**Instructions for the task:** Only some lines are wanted. Transcribe, exactly, the lines below from the line with "21) Dodecanoyl-[acyl-carrier protein]" up to and including the line with "25) Tetradecanoyl-[acp] +".

BEGIN Data shown

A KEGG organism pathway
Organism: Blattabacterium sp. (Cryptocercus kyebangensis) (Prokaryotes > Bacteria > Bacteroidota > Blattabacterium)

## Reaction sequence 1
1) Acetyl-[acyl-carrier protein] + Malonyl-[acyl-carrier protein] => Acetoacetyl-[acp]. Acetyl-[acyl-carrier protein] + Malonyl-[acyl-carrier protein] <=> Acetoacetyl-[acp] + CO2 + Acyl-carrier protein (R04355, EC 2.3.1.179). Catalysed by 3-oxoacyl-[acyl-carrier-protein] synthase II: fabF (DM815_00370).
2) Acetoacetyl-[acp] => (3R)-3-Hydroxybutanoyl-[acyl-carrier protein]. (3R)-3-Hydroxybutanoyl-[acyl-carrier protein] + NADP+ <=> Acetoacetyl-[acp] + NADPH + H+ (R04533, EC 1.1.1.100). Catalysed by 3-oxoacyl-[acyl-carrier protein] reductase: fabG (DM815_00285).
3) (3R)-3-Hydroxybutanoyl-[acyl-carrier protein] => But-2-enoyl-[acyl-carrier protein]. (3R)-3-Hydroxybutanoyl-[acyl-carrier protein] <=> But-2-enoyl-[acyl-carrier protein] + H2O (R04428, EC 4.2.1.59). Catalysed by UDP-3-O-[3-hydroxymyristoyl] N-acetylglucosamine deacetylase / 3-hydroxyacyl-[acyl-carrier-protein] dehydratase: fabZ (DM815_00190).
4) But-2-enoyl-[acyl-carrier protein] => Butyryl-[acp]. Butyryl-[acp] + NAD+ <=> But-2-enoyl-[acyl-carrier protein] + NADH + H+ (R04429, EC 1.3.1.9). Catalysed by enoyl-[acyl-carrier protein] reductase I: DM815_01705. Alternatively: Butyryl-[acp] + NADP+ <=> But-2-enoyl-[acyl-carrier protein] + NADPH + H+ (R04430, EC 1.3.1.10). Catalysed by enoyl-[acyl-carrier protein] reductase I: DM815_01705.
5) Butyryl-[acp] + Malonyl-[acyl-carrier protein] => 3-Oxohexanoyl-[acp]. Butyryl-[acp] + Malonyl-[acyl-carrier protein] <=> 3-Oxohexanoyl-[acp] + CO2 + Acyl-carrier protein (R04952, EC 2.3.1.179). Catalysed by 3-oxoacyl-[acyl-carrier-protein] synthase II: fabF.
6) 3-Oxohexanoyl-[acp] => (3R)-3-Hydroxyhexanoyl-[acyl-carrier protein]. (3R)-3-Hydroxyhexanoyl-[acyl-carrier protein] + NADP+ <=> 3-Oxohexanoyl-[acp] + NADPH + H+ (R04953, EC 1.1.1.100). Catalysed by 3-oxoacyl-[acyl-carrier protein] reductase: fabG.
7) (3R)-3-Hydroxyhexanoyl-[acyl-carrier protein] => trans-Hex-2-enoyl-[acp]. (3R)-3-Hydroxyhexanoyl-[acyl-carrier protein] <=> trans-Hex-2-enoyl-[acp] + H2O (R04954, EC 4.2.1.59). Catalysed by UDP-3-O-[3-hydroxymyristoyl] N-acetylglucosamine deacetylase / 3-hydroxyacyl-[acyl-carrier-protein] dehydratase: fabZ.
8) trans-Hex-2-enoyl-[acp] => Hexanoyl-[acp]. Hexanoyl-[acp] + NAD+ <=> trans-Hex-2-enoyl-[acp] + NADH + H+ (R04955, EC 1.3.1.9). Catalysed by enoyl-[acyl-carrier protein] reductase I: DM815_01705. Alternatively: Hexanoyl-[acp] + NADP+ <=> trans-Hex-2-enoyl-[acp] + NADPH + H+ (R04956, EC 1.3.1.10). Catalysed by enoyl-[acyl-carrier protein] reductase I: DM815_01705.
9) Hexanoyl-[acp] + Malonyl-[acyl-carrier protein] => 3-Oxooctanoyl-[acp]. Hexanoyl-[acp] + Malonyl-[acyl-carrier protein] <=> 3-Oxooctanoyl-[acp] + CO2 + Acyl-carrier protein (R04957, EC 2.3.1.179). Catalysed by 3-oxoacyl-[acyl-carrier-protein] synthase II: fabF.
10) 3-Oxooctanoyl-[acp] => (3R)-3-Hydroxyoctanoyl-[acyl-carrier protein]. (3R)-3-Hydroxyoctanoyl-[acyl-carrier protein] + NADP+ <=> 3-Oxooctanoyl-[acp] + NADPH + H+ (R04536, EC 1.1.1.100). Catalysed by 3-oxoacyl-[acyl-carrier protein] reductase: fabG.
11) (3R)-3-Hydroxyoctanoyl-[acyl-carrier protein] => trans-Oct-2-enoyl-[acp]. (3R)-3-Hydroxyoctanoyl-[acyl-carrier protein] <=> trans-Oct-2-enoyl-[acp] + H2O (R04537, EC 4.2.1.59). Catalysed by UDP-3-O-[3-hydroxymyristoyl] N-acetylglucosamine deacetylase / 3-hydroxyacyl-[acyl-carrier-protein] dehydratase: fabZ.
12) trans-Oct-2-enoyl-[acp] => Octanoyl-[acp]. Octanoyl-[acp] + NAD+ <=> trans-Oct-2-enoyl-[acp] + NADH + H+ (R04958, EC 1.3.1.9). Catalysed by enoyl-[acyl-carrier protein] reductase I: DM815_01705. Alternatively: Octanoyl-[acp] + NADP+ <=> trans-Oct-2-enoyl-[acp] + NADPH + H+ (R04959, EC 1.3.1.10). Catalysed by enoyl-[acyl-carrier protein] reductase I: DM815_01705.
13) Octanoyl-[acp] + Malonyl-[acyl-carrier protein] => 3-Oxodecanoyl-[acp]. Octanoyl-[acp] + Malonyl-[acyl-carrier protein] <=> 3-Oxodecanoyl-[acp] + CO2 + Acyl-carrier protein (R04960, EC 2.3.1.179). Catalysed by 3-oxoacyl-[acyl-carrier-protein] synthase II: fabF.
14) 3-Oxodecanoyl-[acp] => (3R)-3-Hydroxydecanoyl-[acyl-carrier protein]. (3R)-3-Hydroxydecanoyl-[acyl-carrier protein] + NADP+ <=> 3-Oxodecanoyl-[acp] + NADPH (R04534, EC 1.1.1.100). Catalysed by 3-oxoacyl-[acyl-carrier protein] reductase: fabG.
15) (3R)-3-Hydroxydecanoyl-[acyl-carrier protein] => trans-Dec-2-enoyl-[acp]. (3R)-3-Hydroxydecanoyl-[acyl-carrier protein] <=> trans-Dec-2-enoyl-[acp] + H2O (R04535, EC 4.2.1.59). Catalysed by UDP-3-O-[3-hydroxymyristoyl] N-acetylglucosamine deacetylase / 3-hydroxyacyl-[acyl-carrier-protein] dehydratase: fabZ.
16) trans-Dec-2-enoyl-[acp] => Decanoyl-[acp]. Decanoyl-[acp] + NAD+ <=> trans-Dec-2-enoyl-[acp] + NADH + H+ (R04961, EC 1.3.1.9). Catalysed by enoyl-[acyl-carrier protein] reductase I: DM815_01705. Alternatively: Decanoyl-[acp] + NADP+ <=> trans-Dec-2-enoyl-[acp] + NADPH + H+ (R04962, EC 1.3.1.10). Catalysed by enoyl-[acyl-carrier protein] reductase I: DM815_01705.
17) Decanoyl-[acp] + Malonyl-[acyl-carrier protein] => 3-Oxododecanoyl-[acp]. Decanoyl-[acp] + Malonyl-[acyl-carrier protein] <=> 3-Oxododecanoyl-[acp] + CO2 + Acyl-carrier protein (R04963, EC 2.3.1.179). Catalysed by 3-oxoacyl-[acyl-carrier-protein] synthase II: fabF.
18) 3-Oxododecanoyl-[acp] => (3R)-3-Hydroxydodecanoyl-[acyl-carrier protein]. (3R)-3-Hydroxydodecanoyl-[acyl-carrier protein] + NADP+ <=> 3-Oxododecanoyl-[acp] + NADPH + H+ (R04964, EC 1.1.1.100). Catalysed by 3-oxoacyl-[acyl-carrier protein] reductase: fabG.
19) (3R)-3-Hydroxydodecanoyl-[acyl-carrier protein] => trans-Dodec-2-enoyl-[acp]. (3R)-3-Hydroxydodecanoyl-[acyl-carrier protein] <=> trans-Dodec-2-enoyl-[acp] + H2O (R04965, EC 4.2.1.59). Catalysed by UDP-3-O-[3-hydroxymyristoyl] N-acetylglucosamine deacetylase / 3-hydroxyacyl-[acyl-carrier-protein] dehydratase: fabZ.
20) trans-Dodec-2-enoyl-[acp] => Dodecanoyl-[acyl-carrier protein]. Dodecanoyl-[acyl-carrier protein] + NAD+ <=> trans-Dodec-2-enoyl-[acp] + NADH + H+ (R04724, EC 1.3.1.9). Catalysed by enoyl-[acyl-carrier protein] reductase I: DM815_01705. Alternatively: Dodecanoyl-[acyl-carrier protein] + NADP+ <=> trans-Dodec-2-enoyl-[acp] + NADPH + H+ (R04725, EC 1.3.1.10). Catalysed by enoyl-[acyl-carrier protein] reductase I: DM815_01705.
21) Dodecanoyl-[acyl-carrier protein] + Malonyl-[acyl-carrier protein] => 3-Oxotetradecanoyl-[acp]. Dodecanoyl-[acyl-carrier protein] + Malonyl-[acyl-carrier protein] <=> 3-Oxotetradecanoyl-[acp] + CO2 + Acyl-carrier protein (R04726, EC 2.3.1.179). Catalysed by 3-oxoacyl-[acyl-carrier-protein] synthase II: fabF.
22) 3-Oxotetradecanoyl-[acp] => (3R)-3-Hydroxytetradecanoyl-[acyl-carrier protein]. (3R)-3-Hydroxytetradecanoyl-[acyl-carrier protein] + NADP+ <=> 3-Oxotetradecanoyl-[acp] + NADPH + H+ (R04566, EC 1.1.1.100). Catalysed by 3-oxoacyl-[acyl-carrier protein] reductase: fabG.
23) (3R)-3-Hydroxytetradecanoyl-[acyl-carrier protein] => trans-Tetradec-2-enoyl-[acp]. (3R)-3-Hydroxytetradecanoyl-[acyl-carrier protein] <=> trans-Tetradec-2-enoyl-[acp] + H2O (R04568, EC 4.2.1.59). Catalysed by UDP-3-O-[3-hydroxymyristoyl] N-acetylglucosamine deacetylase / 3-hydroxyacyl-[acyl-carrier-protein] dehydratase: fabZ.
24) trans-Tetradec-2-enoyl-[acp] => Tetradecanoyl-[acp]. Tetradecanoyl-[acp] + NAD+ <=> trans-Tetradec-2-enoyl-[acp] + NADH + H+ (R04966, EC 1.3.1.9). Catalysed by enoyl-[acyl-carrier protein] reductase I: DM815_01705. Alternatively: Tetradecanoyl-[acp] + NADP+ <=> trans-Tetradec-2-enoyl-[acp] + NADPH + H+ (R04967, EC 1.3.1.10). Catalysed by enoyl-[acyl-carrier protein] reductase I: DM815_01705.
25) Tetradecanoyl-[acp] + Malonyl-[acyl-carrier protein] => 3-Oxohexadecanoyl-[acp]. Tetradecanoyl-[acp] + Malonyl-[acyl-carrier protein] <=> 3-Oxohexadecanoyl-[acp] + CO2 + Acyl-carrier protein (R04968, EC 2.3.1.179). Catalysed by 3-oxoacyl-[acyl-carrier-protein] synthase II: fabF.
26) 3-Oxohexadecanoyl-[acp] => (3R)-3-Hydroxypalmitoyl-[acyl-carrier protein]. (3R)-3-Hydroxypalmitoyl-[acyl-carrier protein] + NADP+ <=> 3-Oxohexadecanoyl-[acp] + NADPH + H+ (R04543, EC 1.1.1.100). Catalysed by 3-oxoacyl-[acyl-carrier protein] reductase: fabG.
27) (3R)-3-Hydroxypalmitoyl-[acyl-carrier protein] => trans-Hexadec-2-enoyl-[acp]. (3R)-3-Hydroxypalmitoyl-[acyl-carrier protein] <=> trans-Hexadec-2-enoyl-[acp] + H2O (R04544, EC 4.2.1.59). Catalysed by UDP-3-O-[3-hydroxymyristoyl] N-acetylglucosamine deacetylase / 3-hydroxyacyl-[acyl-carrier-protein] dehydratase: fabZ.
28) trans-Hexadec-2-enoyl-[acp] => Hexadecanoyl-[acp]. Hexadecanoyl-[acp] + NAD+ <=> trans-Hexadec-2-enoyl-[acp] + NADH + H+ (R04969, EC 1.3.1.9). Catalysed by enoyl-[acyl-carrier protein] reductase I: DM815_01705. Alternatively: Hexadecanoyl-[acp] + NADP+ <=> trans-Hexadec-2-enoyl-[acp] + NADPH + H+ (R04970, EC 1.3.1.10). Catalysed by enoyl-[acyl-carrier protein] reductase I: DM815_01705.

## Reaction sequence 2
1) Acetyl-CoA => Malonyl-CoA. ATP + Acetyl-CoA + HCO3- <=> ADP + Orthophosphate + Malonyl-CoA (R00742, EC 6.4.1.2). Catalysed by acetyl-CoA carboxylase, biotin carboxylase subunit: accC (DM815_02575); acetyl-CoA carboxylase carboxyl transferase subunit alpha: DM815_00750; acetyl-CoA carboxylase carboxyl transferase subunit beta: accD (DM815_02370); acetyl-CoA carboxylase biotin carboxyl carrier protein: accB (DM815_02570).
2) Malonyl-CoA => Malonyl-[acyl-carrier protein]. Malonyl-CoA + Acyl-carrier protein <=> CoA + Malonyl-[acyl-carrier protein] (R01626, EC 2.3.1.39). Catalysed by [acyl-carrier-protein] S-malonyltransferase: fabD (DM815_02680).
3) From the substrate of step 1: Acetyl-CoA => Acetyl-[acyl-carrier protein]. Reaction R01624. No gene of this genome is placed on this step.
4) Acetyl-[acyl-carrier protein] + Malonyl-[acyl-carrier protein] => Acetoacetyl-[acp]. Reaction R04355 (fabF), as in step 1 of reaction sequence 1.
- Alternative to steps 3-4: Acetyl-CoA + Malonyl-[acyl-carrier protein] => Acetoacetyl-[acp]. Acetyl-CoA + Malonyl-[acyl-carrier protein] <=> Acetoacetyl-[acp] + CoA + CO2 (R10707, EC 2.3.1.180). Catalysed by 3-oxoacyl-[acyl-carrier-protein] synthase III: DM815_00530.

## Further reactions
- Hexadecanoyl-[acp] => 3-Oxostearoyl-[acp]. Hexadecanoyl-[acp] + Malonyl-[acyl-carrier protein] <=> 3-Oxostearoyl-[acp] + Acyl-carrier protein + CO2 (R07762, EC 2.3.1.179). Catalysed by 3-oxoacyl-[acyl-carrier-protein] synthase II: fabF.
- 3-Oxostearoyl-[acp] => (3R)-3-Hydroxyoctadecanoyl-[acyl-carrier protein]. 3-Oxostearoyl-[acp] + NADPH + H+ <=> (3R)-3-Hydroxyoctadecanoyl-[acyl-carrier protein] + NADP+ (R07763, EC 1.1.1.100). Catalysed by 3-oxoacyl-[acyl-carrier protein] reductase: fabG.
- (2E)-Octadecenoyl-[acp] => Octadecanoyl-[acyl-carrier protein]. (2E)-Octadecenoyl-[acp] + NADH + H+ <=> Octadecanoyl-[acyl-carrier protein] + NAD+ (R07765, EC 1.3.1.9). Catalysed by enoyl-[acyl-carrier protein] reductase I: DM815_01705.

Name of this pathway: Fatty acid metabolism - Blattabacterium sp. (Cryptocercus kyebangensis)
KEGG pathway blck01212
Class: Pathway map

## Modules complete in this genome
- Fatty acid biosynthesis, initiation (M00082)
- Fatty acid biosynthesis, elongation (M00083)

END Data shown

**Answer box:**
21) Dodecanoyl-[acyl-carrier protein] + Malonyl-[acyl-carrier protein] => 3-Oxotetradecanoyl-[acp]. Dodecanoyl-[acyl-carrier protein] + Malonyl-[acyl-carrier protein] <=> 3-Oxotetradecanoyl-[acp] + CO2 + Acyl-carrier protein (R04726, EC 2.3.1.179). Catalysed by 3-oxoacyl-[acyl-carrier-protein] synthase II: fabF.
22) 3-Oxotetradecanoyl-[acp] => (3R)-3-Hydroxytetradecanoyl-[acyl-carrier protein]. (3R)-3-Hydroxytetradecanoyl-[acyl-carrier protein] + NADP+ <=> 3-Oxotetradecanoyl-[acp] + NADPH + H+ (R04566, EC 1.1.1.100). Catalysed by 3-oxoacyl-[acyl-carrier protein] reductase: fabG.
23) (3R)-3-Hydroxytetradecanoyl-[acyl-carrier protein] => trans-Tetradec-2-enoyl-[acp]. (3R)-3-Hydroxytetradecanoyl-[acyl-carrier protein] <=> trans-Tetradec-2-enoyl-[acp] + H2O (R04568, EC 4.2.1.59). Catalysed by UDP-3-O-[3-hydroxymyristoyl] N-acetylglucosamine deacetylase / 3-hydroxyacyl-[acyl-carrier-protein] dehydratase: fabZ.
24) trans-Tetradec-2-enoyl-[acp] => Tetradecanoyl-[acp]. Tetradecanoyl-[acp] + NAD+ <=> trans-Tetradec-2-enoyl-[acp] + NADH + H+ (R04966, EC 1.3.1.9). Catalysed by enoyl-[acyl-carrier protein] reductase I: DM815_01705. Alternatively: Tetradecanoyl-[acp] + NADP+ <=> trans-Tetradec-2-enoyl-[acp] + NADPH + H+ (R04967, EC 1.3.1.10). Catalysed by enoyl-[acyl-carrier protein] reductase I: DM815_01705.
25) Tetradecanoyl-[acp] + Malonyl-[acyl-carrier protein] => 3-Oxohexadecanoyl-[acp]. Tetradecanoyl-[acp] + Malonyl-[acyl-carrier protein] <=> 3-Oxohexadecanoyl-[acp] + CO2 + Acyl-carrier protein (R04968, EC 2.3.1.179). Catalysed by 3-oxoacyl-[acyl-carrier-protein] synthase II: fabF.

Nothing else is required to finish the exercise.